Şu an 19 yaşında olan Gökçeler, çocukluğunun geçtiği merkezde eğitmen olarak çocuklara piyano ve yan flüt dersi veriyor.
“EN BÜYÜK ŞANSIM ANNEM VE ÇSM”
“Annem ve Çocuk Sanat Merkezi benim en büyük şansım.” diyen Eda Gökçeler, “Annem çocukluğumdan beri konserlere, tiyatrolara götürdü. Müziğe ilgim olduğunu gördü. İlkokulun bahçesinde velilerin Çocuk Sanat Merkezi’nden bahsettiklerini duydu. Hemen merkezi araştırdı, sabah 7.30’da ÇSM’nin kayıt kuyruğunda bekledi. ÇSM’nin koordinatörü Yeşim öğretmenim beni 3 ay boyunca konservatuvara hazırladı. Çok çalıştırdı. Yeşim öğretmenim ve diğer öğretmenlerim sayesinde başarılar elde ettim, güzel yerlere geldim. Konservatuvar ve Avni Akyol Güzel Sanatlar Lisesi’ni kazandım.” dedi.

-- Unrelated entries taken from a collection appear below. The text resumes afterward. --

- lef1: (decreased amount) lef1<zd11/zd11> ZDB-PUB-170825-4; (wholly posteriorized) WT + MO2-lef1 ZDB-PUB-070122-30
- lepa: (dorsal region physical object quality) WT + MO2-lepa ZDB-PUB-120802-10
- lepr: (decreased amount) lepr<sa12953/sa12953> ZDB-PUB-210709-10; (increased amount) lepr<sa12953/sa12953> ZDB-PUB-210709-10; (dorsal region physical object quality) WT + MO1-lepr ZDB-PUB-120802-10; 2 more
- let: (quality) let<m639> (AB) ZDB-PUB-060503-2
- lgi1a: (cell decreased amount) TU + MO2-lgi1a ZDB-PUB-100910-37
- lgi1b: (apoptotic) WT + MO1-lgi1b ZDB-PUB-111117-19; (decreased size) WT + MO1-lgi1b ZDB-PUB-111117-19
- lin28b: (decreased amount) lin28b<zf3291/zf3291> ZDB-PUB-191204-20; (decreased amount) lin28b<zf3292/zf3292> ZDB-PUB-191204-20
- lin9: (apoptotic) AB/TU + MO2-lin9 ZDB-PUB-090318-10; (apoptotic) AB/TU + MO1-lin9 ZDB-PUB-090318-10; (nucleus apoptotic) AB/TU + MO2-lin9 ZDB-PUB-090318-10
- llgl1: (decreased size) WT + MO1-llgl1 + MO4-tp53 ZDB-PUB-120702-2
- llgl2: (hydrocephalic) AB/TU + MO3-llgl2 ZDB-PUB-130403-12; (right side mislocalised) AB/TU + MO1-llgl2 ZDB-PUB-160615-2; (spatial pattern) AB/TU + MO1-llgl2 ZDB-PUB-160615-2; 1 more
- lmna: (apoptotic) WT + MO5-lmna ZDB-PUB-110512-13
- lmo2: (hemorrhagic) sd2Tg; y1Tg + MO1-lmo2 ZDB-PUB-130110-15
- lmo4la: (morphology) WT + MO1-lmo4a ZDB-PUB-061205-1
- lmx1bb (LIM homeobox transcription factor 1, beta b): (decreased size) lmx1bb<jj410/jj410> (AB) ZDB-PUB-070629-12
- lnc.cnib1: (decreased amount) lnc.cnib1<zf3099/+> ZDB-PUB-190528-12
- lnd: (quality) lnd<tf21a> ZDB-PUB-060503-2
- lnf: (quality) lnf<m551> (AB) ZDB-PUB-060503-2; (quality) lnf<m528> (AB) ZDB-PUB-060503-2
- lot: (quality) lot<m236> (AB) ZDB-PUB-060503-2
- loxa (lysyl oxidase a): (structure) WT + MO2-loxa ZDB-PUB-080512-9
- lpar3: (hemorrhagic) AB + MO2-lpar3 ZDB-PUB-121102-39
- lrp5: (morphology) WT + MO1-lrp5 ZDB-PUB-091023-18
- lrrk2: (has fewer parts of type neuron) AB + MO3-lrrk2 ZDB-PUB-160608-2; (has fewer parts of type dopaminergic neuron) AB + MO3-lrrk2 ZDB-PUB-160608-2; (monoamine oxidase activity increased magnitude) lrrk2<tud113/tud113> ZDB-PUB-210914-13; 3 more
- lsm7: (decreased size) WT + CRISPR1-lsm7 ZDB-PUB-220121-6
- ly6pge: (apoptotic process increased occurrence) WT + MO1-ly6pge + MO4-tp53 ZDB-PUB-171204-44
- lzic: (degenerate) WIK/AB + MO1-lzic ZDB-PUB-050607-10
- mafba: (macrophage decreased amount) mafba<uq4bh/uq4bh>; hkz015tTg/hkz015tTg; tsu11Tg/tsu11Tg ZDB-PUB-220921-16
- mafbb: (microglial cell decreased amount) mafbb<zf3556/zf3556> (AB) ZDB-PUB-210407-42; (decreased distribution) mafbb<zf3556/zf3556> (AB) ZDB-PUB-210407-42
- maj: (quality) maj<m506> (AB) ZDB-PUB-060503-2
- malat1: (absent) malat1<zf3250Tg/zf3250Tg> ZDB-PUB-190507-8
- maoa: (monoamine oxidase activity decreased process quality) mao<sa31732/+> ZDB-PUB-211214-12; (decreased distribution) mao<sa31732/sa31732> ZDB-PUB-211214-12; (decreased amount) mao<sa31732/+> ZDB-PUB-211214-12; 2 more
- mapk3 (mitogen-activated protein kinase 3): (cell population proliferation decreased process quality) WT + MO6-mapk3 ZDB-PUB-180418-3; (morphology) WT + MO5-mapk3 ZDB-PUB-120510-20
- marcksa: (morphology) WT + MO2-marcksa ZDB-PUB-110803-56; (morphology) WT + MO1-marcksa ZDB-PUB-110803-56; (morphology) WT + MO1-marcksa + MO4-tp53 ZDB-PUB-110803-56
- marcksb: (morphology) WT + MO1-marcksb ZDB-PUB-110803-56; (morphology) WT + MO2-marcksb ZDB-PUB-110803-56; (morphology) WT + MO3-marcksb ZDB-PUB-160825-7; 1 more
- marcksl1a: (morphology) WT + MO1-marcksl1a ZDB-PUB-160825-7
- marcksl1b: (morphology) WT + MO2-marcksl1b ZDB-PUB-160825-7; (cell mislocalised) WT + MO2-marcksl1b ZDB-PUB-160825-7
- masp1: (edematous) AB + MO4-masp1 + MO4-tp53 ZDB-PUB-170305-1; (edematous) AB + MO4-masp1 ZDB-PUB-170305-1
- maza: (morphology) WT + MO1-maza ZDB-PUB-120510-20
- mbnl1: (alternative mRNA splicing, via spliceosome disrupted) mbnl1<b1358/b1358> ZDB-PUB-210616-20; (alternative mRNA splicing, via spliceosome disrupted) mbnl1<b1359/b1359> ZDB-PUB-210616-20
- mbnl2: (malformed) WT + MO4-mbnl2 ZDB-PUB-110214-19; (malformed) WT + MO2-mbnl2 ZDB-PUB-110214-19; (malformed) WT + MO1-mbnl2 ZDB-PUB-110214-19; 1 more
- mcm2: (necrotic) mcm2<hi1244Tg> ZDB-PUB-060503-2; (necrotic) mcm2<hi3205Tg> ZDB-PUB-060503-2
- mcm3ap: (necrotic) mcm3ap<hi471Tg> ZDB-PUB-060503-2
- mcm7 (minichromosome maintenance complex component 7): (necrotic) mcm7<hi2936Tg> ZDB-PUB-060503-2; (necrotic) mcm7<hi1411Tg> ZDB-PUB-060503-2; (necrotic) mcm7<hi2704Tg> ZDB-PUB-060503-2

Çocuk Sanat Merkezi sayesinde müziğe olan tutkusunu gördüğünü ve müziğin hayatı olduğunu söyleyen Gökçeler, anlatmayı şöyle sürdürdü: “Yeşim öğretmenim bana her zaman ‘çok başarılısın ileride sen de eğitmen olacaksın. Seninle birlikte çalışacağız. Meslektaş olacağız’ derdi. Ben de hayalini kuruyordum ve heyecanlanıyordum. O an geldi ve eylül ayında eğitmen olarak başladım. Eğitmen olmak için belgeleri merkeze getirdiğim günü hiç unutamıyorum. Öğretmenliğe ilk adımı müzik hayatıma başladığım yerde atmak benim için çok anlamlı. Çok gururluyum. Çocukları görünce kendimi hatırlıyorum. Eski zamanlarım aklıma geliyor. Dersler güzel geçiyor. Öğretmenlerimin benimle kuruduğu sevgi bağını ben de öğrencilerimle kuruyorum. Öğretmenimden sticker kazanmak için can atardım. Aynısını öğrencilerim yaşıyor. Şimdi onlara ben veriyorum. Duygu dolu anlar yaşıyorum.
Merkezin duvarında yer alan konser fotoğraflarında ben de varım. 8 yaşında, 10 yaşında olduğum zamanki fotoğrafları öğrencilerime gösteriyorum. Ben de sizin gibiydim diyorum. Onlar da hem gülerek hem de şaşırarak evet öğretmenim diyorlar. Onlara motivasyon kaynağı oluyor.”
“MÜZİĞE BAŞLAMAK İÇİN EN DOĞRU YER”
“Merkezi hiç bırakmadım. İkinci evim oldu.” diyen Eda Gökçeler, “Kadıköy Belediyesi Çocuk Sanat Merkezi bir çocuğun müziğe başlaması için en doğru yer. Kaliteli eğitim ücretsiz bir şekilde veriliyor. Bu bir şans ve değerlendirilmeli. Ben değerlendirdim. İyi ki merkezi duymuşuz ve yolum kesişmiş.” diyor.